The “Grupo de Mujeres” and the KLCEP, in partnership with Rural-Program In Medical Education (Rural-PRIME) at the UC Davis School of Medicine, the Yolo Family Resource Center, and the California Rural Legal Assistance Foundation, persuaded Clínica Tepatí to open its first satellite clinic in Knights Landing. In January 2012 the Knights Landing Clinic opened its doors and became UC Davis School of Medicine’s 8th student-run clinic. The clinic is run by volunteer physicians and nurses as well as volunteer medical, masters in public health, and undergraduate students. It is a clinic that since its inception remains a community engaged organization.

References:

  1. Facts about Farmworkers. 2012; http://www.ncfh.org. Accessed February 18, 2013, 2013.

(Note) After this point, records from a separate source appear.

Protein: DIPK1C (divergent protein kinase domain 1C)
Species: Homo sapiens
Database: PhosphoSitePlus regulatory sites
Protein type: Membrane protein, integral
UniProt: Q0P6D2

Modified sites with a known effect (1):
- S51 phosphorylation: RAHPGVLsERCTDEK | domain PIP49_N | process: neural plasticity; apoptosis, inhibited | PMID 35858575
Organism: Homo sapiens

Regulation collected from pathway and interaction resources:
1. hsa-let-7a targets the mRNA of [this gene product] [miRTarBase, miRecords; PMID 20144220]
2. Binding partners, no direction known: TNRC6A [HINT, IntAct; PMID 19167051, 19324964, 19383768, 33961781]; TNRC6C [HINT, IntAct; PMID 19383768, 33961781]

Intercellular roles and location: intracellular

Target: AGO4
Identifier: Q9HCK5
Protein name: Protein argonaute-4
Lactoferrin (UniProt B3VTM3, BMDBP01951, locus 22q24)

Organism: Bos taurus
Type: enzyme
General function: Involved in ferric iron binding

Associated metabolites
Iron
16alpha,17beta-Estriol 3-(beta-D-glucuronide)
KEGG compound C11288

Properties
Formula: C24H32O9
Exact mass: 464.2046
Mol weight: 464.50

Classification
Lipids > ST  Sterol lipids > ST02 Steroids > ST0201 C18 steroids (estrogens) and derivatives
Lipids > ST  Sterol lipids > ST05 Steroid conjugates > ST0501 Glucuronides

Cross-references
PubChem: 13463
LIPIDMAPS: LMST05010017
PDB-CCD: STG[PDBj]
NIKKAJI: J901.482I
Organism: Calcarisporium arbuscula NRRL 3705
Core enzymes: HR-PKS

Genes, in cluster order
- cpnA (Calarb__000221; Calarb_:cds.g221.t1; 2588 aa, -): polyketide synthase CpnA
- cpnB (Calarb__000222; Calarb_:cds.g222.t1; 435 aa, +): methyltransferase CpnB
- cpnC (Calarb__000223; Calarb_:cds.g223.t1; 532 aa, -): cytochrome P450 monooxygenase CpnC

References: PMID 37924510, doi:10.1021/acs.jnatprod.3c00685

The cluster makes calcapyrone A (FunBGCs FBGC00680).
glutaminyl-tRNAgln biosynthesis via transamidation
Source: HumanCyc, through Pathway Commons. Organism: Homo sapiens.
Pathway Commons derived these pairs by rule from the database's reactions. Any PMIDs belong to those reactions, and may not test the pair.

Binary relations derived from the pathway's reactions:
L-glutamine zwitterion is consumed under control of ASNS [PMID 2564390]; GLS2 [PMID 3214421, 10620514, 11015561, 17267261]; GLS [PMID 3214421, 10620514, 10719215, 11015561].
L-glutamate(1-) is used to produce adenosine 5'-monophosphate(2-) [PMID 8188258, 15779907].
L-glutamine zwitterion is used to produce ammonia; L-glutamate(1-) [PMID 762062, 1460020, 2564390, 3214421, 4348202, 4684686 and 16 more].
ASNS controls production of ammonia; L-glutamate(1-) [PMID 2564390, 2886907].
GLS controls production of ammonia [PMID 10719215]; L-glutamate(1-) [PMID 3214421, 10620514, 10719215, 11015561].
GLS2 controls production of ammonia [PMID 17267261]; L-glutamate(1-) [PMID 3214421, 10620514, 11015561, 17267261].

Genes (3): ASNS, GLS, GLS2
Small molecules (4): L-glutamate(1-); L-glutamine zwitterion; adenosine 5'-monophosphate(2-); ammonia
MetR regulon
Sulfitobacter sp. EE-36, RegPrecise 3

Biological process: Methionine biosynthesis
Effector: Homocysteine
Regulator family: LysR
Regulator locus tag: EE36_03123
Regulog: MetR - Rhodobacterales
Regulator type: Transcription factor
Regulation mode: repressor (activator)
Size: 2 genes in 2 operons
Method: comparative genomics reconstruction; positions are relative to the first gene's start codon

Regulated operons:
- metF. Site: ATGAGTTTGTTTCAC at -64 (score 4.9). Genes: metF (EE36_03128): 5,10-methylenetetrahydrofolate reductase (EC 1.5.1.20).
- metR. Site: GTGAAACAAACTCAT at -47 (score 4.9). Genes: metR (EE36_03123): Homocysteine-responsive transcriptional regulator of methionine metabolism, LysR family.
Bacteriohopanetetrol + UDP-N-acetyl-alpha-D-glucosamine <=> Bacteriohopanetetrol-acetylglucosamine + UDP
KEGG reaction R11115

Equation
Bacteriohopanetetrol + UDP-N-acetyl-alpha-D-glucosamine <=> Bacteriohopanetetrol-acetylglucosamine + UDP

Compounds
* UDP (C00015, C9H14N2O12P2)
* UDP-N-acetyl-alpha-D-glucosamine (C00043, C17H27N3O17P2)
* Bacteriohopanetetrol (C21119, C35H62O4)
* Bacteriohopanetetrol-acetylglucosamine (C21120, C43H75NO9)

Substrate-product pairs
* UDP / UDP-N-acetyl-alpha-D-glucosamine (RC00005)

  2. Rosenbaum S, Shin P. Migrant and Seasonal Farmworkers: Health Insurance Coverage and Access to Care. Kaiser;2005.
  3. Larson AC. Migrant and Seasonal Farmworker Enumeration Profiles Study: California. 2000.
  4. Villarejo D, McCurdy SA, Bade B, Samuels S, Lighthall D, Williams D, 3rd. The health of California’s immigrant hired farmworkers. Am J Ind Med. Apr 2010;53(4):387-397.
  5. Nigenda G, Ruiz-Larios JA, Bejarano-Arias RM, Alcalde-Rabanal JE, Bonilla-Fernandez P. [Strategies by Mexican migrants in the USA to seek health care]. Salud publica de Mexico. Sep-Oct 2009;51(5):407-416.
  6. Clark PA, Surry L, Contino K. Health care access for migrant farmworkers: A paradigm for better health. The Internet Journal of Health. 2009;8(2).
  7. Ralston ML, Escandell X. Networks Matter: Male Mexican Migrants’ Use of Hospitals. Population Research and Policy Review. 2012:1-17.